Da Redação*
A Agência Nacional para Oceanos e Atmosfera dos Estados Unidos (NOAA) confirmou o início do fenômeno El Niño após identificar, na primeira semana de junho, condições compatíveis com o aquecimento anormal das águas do Oceano Pacífico. A previsão da agência é que o fenômeno persista até o fim do inverno no hemisfério norte, em fevereiro de 2027.
O monitoramento aponta que o aquecimento já se estende por toda a faixa tropical do Pacífico. Para caracterizar oficialmente o El Niño, a temperatura média da região equatorial do oceano precisa ficar ao menos 0,5 grau Celsius acima da média histórica. As medições mais recentes registraram um desvio de 0,7 grau.
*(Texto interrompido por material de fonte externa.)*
Citrate cycle (TCA cycle, Krebs cycle) (module M00009, complete in this genome)
1. Acetyl-CoA + Oxaloacetate <=> Citrate. Citrate + CoA <=> Acetyl-CoA + H2O + Oxaloacetate (R00351, EC 2.3.3.1). Catalysed by citrate synthase: TREMEDRAFT_57897.
2. Citrate => Isocitrate. Citrate <=> cis-Aconitate + H2O (R01325, EC 4.2.1.3). Catalysed by aconitate hydratase: TREMEDRAFT_40787. Then: Isocitrate <=> cis-Aconitate + H2O (R01900, EC 4.2.1.3). Catalysed by aconitate hydratase: TREMEDRAFT_40787. Alternatively: Citrate <=> Isocitrate (R01324, EC 4.2.1.3). Catalysed by aconitate hydratase: TREMEDRAFT_40787.
3. Isocitrate => 2-Oxoglutarate. Isocitrate + NADP+ <=> Oxalosuccinate + NADPH + H+ (R01899, EC 1.1.1.42). Catalysed by isocitrate dehydrogenase: TREMEDRAFT_72515. Then: Oxalosuccinate <=> 2-Oxoglutarate + CO2 (R00268, EC 1.1.1.42). Catalysed by isocitrate dehydrogenase: TREMEDRAFT_72515. Alternatively: Isocitrate + NADP+ <=> 2-Oxoglutarate + CO2 + NADPH + H+ (R00267, EC 1.1.1.42). Catalysed by isocitrate dehydrogenase: TREMEDRAFT_72515. Alternatively: Isocitrate + NAD+ <=> 2-Oxoglutarate + CO2 + NADH + H+ (R00709, EC 1.1.1.41). Catalysed by isocitrate dehydrogenase (NAD+): TREMEDRAFT_26712, TREMEDRAFT_42572.
4. 2-Oxoglutarate + Enzyme N6-(lipoyl)lysine => [Dihydrolipoyllysine-residue succinyltransferase] S-succinyldihydrolipoyllysine. 2-Oxoglutarate + Thiamin diphosphate <=> 3-Carboxy-1-hydroxypropyl-ThPP + CO2 (R00621, EC 1.2.4.2). Catalysed by 2-oxoglutarate dehydrogenase E1 component: TREMEDRAFT_39155. Then: 3-Carboxy-1-hydroxypropyl-ThPP + Enzyme N6-(lipoyl)lysine <=> [Dihydrolipoyllysine-residue succinyltransferase] S-succinyldihydrolipoyllysine + Thiamin diphosphate (R03316, EC 1.2.4.2). Catalysed by 2-oxoglutarate dehydrogenase E1 component: TREMEDRAFT_39155. Alternatively: 2-Oxoglutarate + Enzyme N6-(lipoyl)lysine <=> [Dihydrolipoyllysine-residue succinyltransferase] S-succinyldihydrolipoyllysine + CO2 (R01700, EC 1.2.4.2). Catalysed by 2-oxoglutarate dehydrogenase E1 component: TREMEDRAFT_39155.
5. [Dihydrolipoyllysine-residue succinyltransferase] S-succinyldihydrolipoyllysine => Succinyl-CoA + Enzyme N6-(dihydrolipoyl)lysine. Succinyl-CoA + Enzyme N6-(dihydrolipoyl)lysine <=> CoA + [Dihydrolipoyllysine-residue succinyltransferase] S-succinyldihydrolipoyllysine (R02570, EC 2.3.1.61). Catalysed by 2-oxoglutarate dehydrogenase E2 component (dihydrolipoamide succinyltransferase): TREMEDRAFT_39108.
6. Enzyme N6-(dihydrolipoyl)lysine => Enzyme N6-(lipoyl)lysine. Enzyme N6-(dihydrolipoyl)lysine + NAD+ <=> Enzyme N6-(lipoyl)lysine + NADH + H+ (R07618, EC 1.8.1.4). Catalysed by dihydrolipoyl dehydrogenase: TREMEDRAFT_39666.
7. Succinyl-CoA <=> Succinate. GTP + Succinate + CoA <=> GDP + Orthophosphate + Succinyl-CoA (R00432, EC 6.2.1.4). Catalysed by succinyl-CoA synthetase alpha subunit: TREMEDRAFT_32236; succinyl-CoA synthetase beta subunit: TREMEDRAFT_43527. Alternatively: ITP + Succinate + CoA <=> IDP + Orthophosphate + Succinyl-CoA (R00727, EC 6.2.1.4). Catalysed by succinyl-CoA synthetase alpha subunit: TREMEDRAFT_32236; succinyl-CoA synthetase beta subunit: TREMEDRAFT_43527.
8. Succinate <=> Fumarate. Quinone + Succinate <=> Hydroquinone + Fumarate (R02164, EC 1.3.5.1). Catalysed by succinate dehydrogenase (ubiquinone) flavoprotein subunit: TREMEDRAFT_38067; succinate dehydrogenase (ubiquinone) iron-sulfur subunit: TREMEDRAFT_42851; succinate dehydrogenase (ubiquinone) cytochrome b560 subunit: TREMEDRAFT_43131; succinate dehydrogenase (ubiquinone) membrane anchor subunit: TREMEDRAFT_43822.
9. Fumarate <=> (S)-Malate. (S)-Malate <=> Fumarate + H2O (R01082, EC 4.2.1.2). Catalysed by fumarate hydratase, class II: TREMEDRAFT_44268.
10. (S)-Malate <=> Oxaloacetate. (S)-Malate + NAD+ <=> Oxaloacetate + NADH + H+ (R00342, EC 1.1.1.37). Catalysed by malate dehydrogenase: TREMEDRAFT_42859, TREMEDRAFT_73330.

Formaldehyde assimilation, xylulose monophosphate pathway (module M00344, complete in this genome)
1. Formaldehyde => Glycerone. D-Xylulose 5-phosphate + Formaldehyde <=> D-Glyceraldehyde 3-phosphate + Glycerone (R01440, EC 2.2.1.3). Catalysed by dihydroxyacetone synthase: TREMEDRAFT_68833.
2. Glycerone => Glycerone phosphate. ATP + Glycerone <=> ADP + Glycerone phosphate (R01011, EC 2.7.1.29). Catalysed by triose/dihydroxyacetone kinase / FAD-AMP lyase (cyclizing): TREMEDRAFT_29967, TREMEDRAFT_32898.
3. Glycerone phosphate <=> D-Fructose 1,6-bisphosphate. Reaction R01068 (TREMEDRAFT_56858, TREMEDRAFT_65569), as in step 4 of module M00001.
4. D-Fructose 1,6-bisphosphate => D-Fructose 6-phosphate. D-Fructose 1,6-bisphosphate + H2O <=> D-Fructose 6-phosphate + Orthophosphate (R00762, EC 3.1.3.11). Catalysed by fructose-1,6-bisphosphatase I: TREMEDRAFT_68252.

Glyoxylate cycle (module M00012, complete in this genome)
1. Acetyl-CoA + Oxaloacetate <=> Citrate. Reaction R00351 (TREMEDRAFT_57897), as in step 1 of module M00009.
2. Citrate => cis-Aconitate. Reaction R01325 (TREMEDRAFT_40787), as in step 2 of module M00009.
3. cis-Aconitate => Isocitrate. Reaction R01900 (TREMEDRAFT_40787), as in step 2 of module M00009.
4. Isocitrate => Glyoxylate. Isocitrate <=> Succinate + Glyoxylate (R00479, EC 4.1.3.1). Catalysed by isocitrate/methylisocitrate lyase: TREMEDRAFT_26472.
5. Acetyl-CoA + Glyoxylate <=> (S)-Malate. (S)-Malate + CoA <=> Acetyl-CoA + H2O + Glyoxylate (R00472, EC 2.3.3.9). Catalysed by malate synthase: TREMEDRAFT_42144.
6. (S)-Malate <=> Oxaloacetate. Reaction R00342 (TREMEDRAFT_42859, TREMEDRAFT_73330), as in step 10 of module M00009.

Glycine cleavage system (module M00621, complete in this genome)
1. Glycine + Lipoylprotein <=> [Protein]-S8-aminomethyldihydrolipoyllysine + CO2 (R03425, EC 1.4.4.2). Catalysed by glycine cleavage system P protein (glycine dehydrogenase): TREMEDRAFT_72391.
2. [Protein]-S8-aminomethyldihydrolipoyllysine + Tetrahydrofolate <=> Dihydrolipoylprotein + 5,10-Methylenetetrahydrofolate + Ammonia (R04125, EC 2.1.2.10). Catalysed by glycine cleavage system T protein (aminomethyltransferase): TREMEDRAFT_70618.
3. Dihydrolipoylprotein => Lipoylprotein. Dihydrolipoylprotein + NAD+ <=> Lipoylprotein + NADH + H+ (R03815, EC 1.8.1.4). Catalysed by dihydrolipoyl dehydrogenase: TREMEDRAFT_39666.
4. From the substrate of step 2: Glycine + Tetrahydrofolate => Ammonia + 5,10-Methylenetetrahydrofolate. Glycine + Tetrahydrofolate + NAD+ <=> 5,10-Methylenetetrahydrofolate + Ammonia + CO2 + NADH + H+ (R01221, EC 1.4.1.27). Catalysed by glycine cleavage system P protein (glycine dehydrogenase): TREMEDRAFT_72391; dihydrolipoyl dehydrogenase: TREMEDRAFT_39666; glycine cleavage system T protein (aminomethyltransferase): TREMEDRAFT_70618; glycine cleavage system H protein: TREMEDRAFT_33439.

Possibilidade de evento intenso
Segundo os modelos analisados pela NOAA, há 63% de probabilidade de que o aquecimento ultrapasse dois graus Celsius acima da média entre novembro de 2026 e fevereiro de 2027. Caso isso se confirme, o planeta poderá enfrentar um episódio de El Niño considerado forte.
No Brasil, os efeitos costumam incluir redução das chuvas nas regiões Norte e Nordeste, aumentando o risco de estiagens, enquanto a Região Sul tende a registrar precipitações mais frequentes e intensas. Em 2024, durante a última ocorrência do fenômeno, o Rio Grande do Sul enfrentou enchentes históricas associadas a esse padrão climático.
Especialista pede cautela na análise
O professor Ricardo de Camargo, do Instituto de Astronomia, Geofísica e Ciências Atmosféricas da USP, afirma que ainda é difícil estabelecer uma relação direta entre as mudanças climáticas e uma eventual maior frequência ou intensidade dos eventos de El Niño. Segundo ele, o aquecimento da vasta área monitorada no Pacífico contribui para elevar as temperaturas médias globais, mas o fenômeno faz parte da variabilidade natural do clima terrestre.
Camargo destaca que os critérios adotados pela NOAA são amplamente reconhecidos pela comunidade científica e se baseiam em dados coletados na atmosfera, na superfície do oceano e por uma extensa rede de boias de profundidade. O pesquisador, porém, observa que cortes e restrições promovidos pelo governo dos Estados Unidos podem afetar a produção científica e a manutenção dessa estrutura de monitoramento, considerada fundamental para a qualidade das previsões climáticas.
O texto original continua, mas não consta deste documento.